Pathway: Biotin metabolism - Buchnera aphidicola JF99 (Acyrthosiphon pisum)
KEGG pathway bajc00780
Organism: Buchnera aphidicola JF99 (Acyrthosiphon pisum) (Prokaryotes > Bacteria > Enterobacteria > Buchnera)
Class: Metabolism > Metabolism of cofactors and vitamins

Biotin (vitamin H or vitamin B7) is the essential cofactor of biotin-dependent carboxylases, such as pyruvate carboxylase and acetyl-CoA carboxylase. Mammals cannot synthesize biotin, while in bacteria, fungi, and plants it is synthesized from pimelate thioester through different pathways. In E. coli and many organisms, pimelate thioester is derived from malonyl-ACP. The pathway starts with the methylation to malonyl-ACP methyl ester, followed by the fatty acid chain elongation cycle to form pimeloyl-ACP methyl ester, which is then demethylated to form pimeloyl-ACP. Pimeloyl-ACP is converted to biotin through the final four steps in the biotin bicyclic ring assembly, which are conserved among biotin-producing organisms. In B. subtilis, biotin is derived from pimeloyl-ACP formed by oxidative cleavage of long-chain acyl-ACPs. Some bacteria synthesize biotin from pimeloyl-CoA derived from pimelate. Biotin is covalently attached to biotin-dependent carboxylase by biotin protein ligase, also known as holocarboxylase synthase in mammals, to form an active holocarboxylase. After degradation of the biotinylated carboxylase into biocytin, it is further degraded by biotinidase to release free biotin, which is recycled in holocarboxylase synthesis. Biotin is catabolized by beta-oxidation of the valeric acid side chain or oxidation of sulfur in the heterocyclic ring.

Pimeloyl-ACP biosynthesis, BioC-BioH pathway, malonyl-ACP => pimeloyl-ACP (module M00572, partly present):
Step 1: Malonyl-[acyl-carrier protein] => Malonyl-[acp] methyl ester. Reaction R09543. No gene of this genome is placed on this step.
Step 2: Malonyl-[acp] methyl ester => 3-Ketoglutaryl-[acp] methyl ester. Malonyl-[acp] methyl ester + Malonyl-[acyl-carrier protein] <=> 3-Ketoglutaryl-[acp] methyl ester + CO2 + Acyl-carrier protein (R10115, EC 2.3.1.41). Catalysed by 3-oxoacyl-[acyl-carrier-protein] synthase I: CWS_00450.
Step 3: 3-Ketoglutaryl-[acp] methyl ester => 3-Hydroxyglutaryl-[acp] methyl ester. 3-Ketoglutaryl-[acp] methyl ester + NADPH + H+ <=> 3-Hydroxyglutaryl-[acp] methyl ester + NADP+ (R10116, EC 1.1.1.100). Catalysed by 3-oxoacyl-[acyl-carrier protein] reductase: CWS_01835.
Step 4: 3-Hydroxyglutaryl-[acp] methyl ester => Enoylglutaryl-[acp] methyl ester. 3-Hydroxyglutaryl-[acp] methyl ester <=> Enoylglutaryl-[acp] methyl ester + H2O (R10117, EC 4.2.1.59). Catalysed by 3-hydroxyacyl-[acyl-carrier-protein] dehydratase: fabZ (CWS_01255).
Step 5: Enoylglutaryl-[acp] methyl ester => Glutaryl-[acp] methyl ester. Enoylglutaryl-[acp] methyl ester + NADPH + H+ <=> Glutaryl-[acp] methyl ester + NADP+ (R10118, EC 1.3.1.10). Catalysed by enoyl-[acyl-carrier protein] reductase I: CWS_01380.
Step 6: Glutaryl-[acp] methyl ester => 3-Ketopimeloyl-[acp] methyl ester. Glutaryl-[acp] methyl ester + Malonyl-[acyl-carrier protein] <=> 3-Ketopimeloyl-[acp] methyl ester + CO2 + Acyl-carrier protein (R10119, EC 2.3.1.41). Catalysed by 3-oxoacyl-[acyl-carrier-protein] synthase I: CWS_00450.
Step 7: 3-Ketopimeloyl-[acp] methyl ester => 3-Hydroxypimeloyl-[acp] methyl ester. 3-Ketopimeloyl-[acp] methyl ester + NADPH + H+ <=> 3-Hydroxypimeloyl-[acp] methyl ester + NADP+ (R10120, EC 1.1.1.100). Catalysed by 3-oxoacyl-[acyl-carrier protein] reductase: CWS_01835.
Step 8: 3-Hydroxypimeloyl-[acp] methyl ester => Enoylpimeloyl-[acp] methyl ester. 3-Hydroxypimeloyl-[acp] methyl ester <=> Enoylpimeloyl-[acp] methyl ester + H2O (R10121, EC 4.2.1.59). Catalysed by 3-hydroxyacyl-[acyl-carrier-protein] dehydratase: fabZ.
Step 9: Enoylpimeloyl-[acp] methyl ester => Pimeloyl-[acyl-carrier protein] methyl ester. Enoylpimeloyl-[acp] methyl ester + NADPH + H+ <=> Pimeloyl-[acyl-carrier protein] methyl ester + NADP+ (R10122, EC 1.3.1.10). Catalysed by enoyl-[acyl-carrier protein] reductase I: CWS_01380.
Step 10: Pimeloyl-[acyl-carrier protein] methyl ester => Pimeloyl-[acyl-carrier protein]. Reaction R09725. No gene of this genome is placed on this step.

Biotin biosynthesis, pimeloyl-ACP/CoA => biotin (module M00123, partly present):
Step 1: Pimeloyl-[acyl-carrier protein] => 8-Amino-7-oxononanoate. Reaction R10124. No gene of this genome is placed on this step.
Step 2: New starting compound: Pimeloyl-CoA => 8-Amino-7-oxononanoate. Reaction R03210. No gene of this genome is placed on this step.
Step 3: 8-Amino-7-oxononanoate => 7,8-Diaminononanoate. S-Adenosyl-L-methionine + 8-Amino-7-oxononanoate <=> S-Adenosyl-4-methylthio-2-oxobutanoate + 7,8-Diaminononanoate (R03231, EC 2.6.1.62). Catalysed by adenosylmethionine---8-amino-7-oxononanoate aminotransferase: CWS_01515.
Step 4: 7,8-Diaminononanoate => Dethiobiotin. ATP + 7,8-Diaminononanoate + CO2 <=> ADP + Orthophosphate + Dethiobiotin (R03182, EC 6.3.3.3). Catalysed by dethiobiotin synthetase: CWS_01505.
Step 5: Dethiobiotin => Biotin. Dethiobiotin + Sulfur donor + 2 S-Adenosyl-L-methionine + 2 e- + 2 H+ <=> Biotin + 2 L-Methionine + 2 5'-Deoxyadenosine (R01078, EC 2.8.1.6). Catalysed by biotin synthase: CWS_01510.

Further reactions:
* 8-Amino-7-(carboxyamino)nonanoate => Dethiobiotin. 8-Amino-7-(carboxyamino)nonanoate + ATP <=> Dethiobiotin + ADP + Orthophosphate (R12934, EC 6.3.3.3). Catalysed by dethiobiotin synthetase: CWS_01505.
----
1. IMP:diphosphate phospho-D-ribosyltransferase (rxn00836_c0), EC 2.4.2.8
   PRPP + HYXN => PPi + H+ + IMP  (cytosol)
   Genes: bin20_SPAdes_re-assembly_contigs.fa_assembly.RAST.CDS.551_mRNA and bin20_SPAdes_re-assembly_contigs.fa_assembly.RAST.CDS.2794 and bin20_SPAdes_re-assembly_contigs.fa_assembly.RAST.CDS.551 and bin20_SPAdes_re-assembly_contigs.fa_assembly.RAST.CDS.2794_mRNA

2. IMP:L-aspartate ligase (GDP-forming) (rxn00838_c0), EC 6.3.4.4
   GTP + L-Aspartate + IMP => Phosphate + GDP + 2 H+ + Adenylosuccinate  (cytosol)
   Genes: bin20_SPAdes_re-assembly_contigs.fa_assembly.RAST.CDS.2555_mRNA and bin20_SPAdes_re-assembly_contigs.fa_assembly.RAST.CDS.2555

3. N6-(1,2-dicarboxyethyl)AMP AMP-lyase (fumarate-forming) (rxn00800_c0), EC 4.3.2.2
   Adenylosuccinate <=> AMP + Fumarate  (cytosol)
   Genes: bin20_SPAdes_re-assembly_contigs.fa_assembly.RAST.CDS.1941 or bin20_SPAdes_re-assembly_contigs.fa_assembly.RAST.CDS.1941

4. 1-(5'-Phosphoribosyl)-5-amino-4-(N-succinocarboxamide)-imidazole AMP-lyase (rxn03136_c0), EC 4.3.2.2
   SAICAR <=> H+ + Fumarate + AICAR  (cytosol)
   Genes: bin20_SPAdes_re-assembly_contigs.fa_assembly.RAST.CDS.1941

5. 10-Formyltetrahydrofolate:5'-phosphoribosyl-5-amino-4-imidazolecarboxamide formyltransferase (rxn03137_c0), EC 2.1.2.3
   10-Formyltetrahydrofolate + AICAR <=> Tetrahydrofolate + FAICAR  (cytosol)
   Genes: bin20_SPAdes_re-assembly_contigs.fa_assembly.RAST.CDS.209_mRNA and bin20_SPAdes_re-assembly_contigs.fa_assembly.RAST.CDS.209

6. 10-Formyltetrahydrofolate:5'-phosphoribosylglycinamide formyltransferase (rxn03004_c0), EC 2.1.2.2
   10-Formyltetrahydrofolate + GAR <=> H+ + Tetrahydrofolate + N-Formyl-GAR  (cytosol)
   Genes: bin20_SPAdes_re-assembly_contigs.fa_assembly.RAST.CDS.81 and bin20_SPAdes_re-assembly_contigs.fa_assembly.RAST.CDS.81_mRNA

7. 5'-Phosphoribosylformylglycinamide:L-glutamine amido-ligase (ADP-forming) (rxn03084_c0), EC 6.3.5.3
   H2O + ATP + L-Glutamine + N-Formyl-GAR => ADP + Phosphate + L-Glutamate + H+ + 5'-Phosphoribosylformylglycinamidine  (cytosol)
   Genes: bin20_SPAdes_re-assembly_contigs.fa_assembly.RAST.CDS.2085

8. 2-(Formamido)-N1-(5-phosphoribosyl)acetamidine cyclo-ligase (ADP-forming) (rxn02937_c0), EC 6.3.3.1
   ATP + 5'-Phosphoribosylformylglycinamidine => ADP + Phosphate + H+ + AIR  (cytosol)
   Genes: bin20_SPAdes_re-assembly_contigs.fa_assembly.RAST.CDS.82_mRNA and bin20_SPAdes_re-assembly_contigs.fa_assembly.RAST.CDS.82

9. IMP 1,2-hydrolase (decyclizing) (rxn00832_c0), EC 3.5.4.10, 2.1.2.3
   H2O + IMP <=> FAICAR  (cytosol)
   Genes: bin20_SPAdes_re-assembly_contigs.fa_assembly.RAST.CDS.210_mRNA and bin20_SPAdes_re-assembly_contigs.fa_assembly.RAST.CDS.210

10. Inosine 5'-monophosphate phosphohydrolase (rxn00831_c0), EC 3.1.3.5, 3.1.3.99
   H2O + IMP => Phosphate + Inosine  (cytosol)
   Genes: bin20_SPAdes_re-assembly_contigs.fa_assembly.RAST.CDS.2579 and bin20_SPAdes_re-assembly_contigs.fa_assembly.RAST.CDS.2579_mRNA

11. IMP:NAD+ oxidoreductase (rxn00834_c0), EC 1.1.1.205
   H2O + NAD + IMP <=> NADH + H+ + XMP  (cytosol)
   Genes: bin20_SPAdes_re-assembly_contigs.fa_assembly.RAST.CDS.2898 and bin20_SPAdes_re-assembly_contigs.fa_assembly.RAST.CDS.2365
----
• Task statement: Find "Step 5: Enoylglutaryl-[acp]" in the entries above and copy that whole line exactly, then each line after it through the line that contains "Step 6: Glutaryl-[acp]".

• Answer:
Step 5: Enoylglutaryl-[acp] methyl ester => Glutaryl-[acp] methyl ester. Enoylglutaryl-[acp] methyl ester + NADPH + H+ <=> Glutaryl-[acp] methyl ester + NADP+ (R10118, EC 1.3.1.10). Catalysed by enoyl-[acyl-carrier protein] reductase I: CWS_01380.
Step 6: Glutaryl-[acp] methyl ester => 3-Ketopimeloyl-[acp] methyl ester. Glutaryl-[acp] methyl ester + Malonyl-[acyl-carrier protein] <=> 3-Ketopimeloyl-[acp] methyl ester + CO2 + Acyl-carrier protein (R10119, EC 2.3.1.41). Catalysed by 3-oxoacyl-[acyl-carrier-protein] synthase I: CWS_00450.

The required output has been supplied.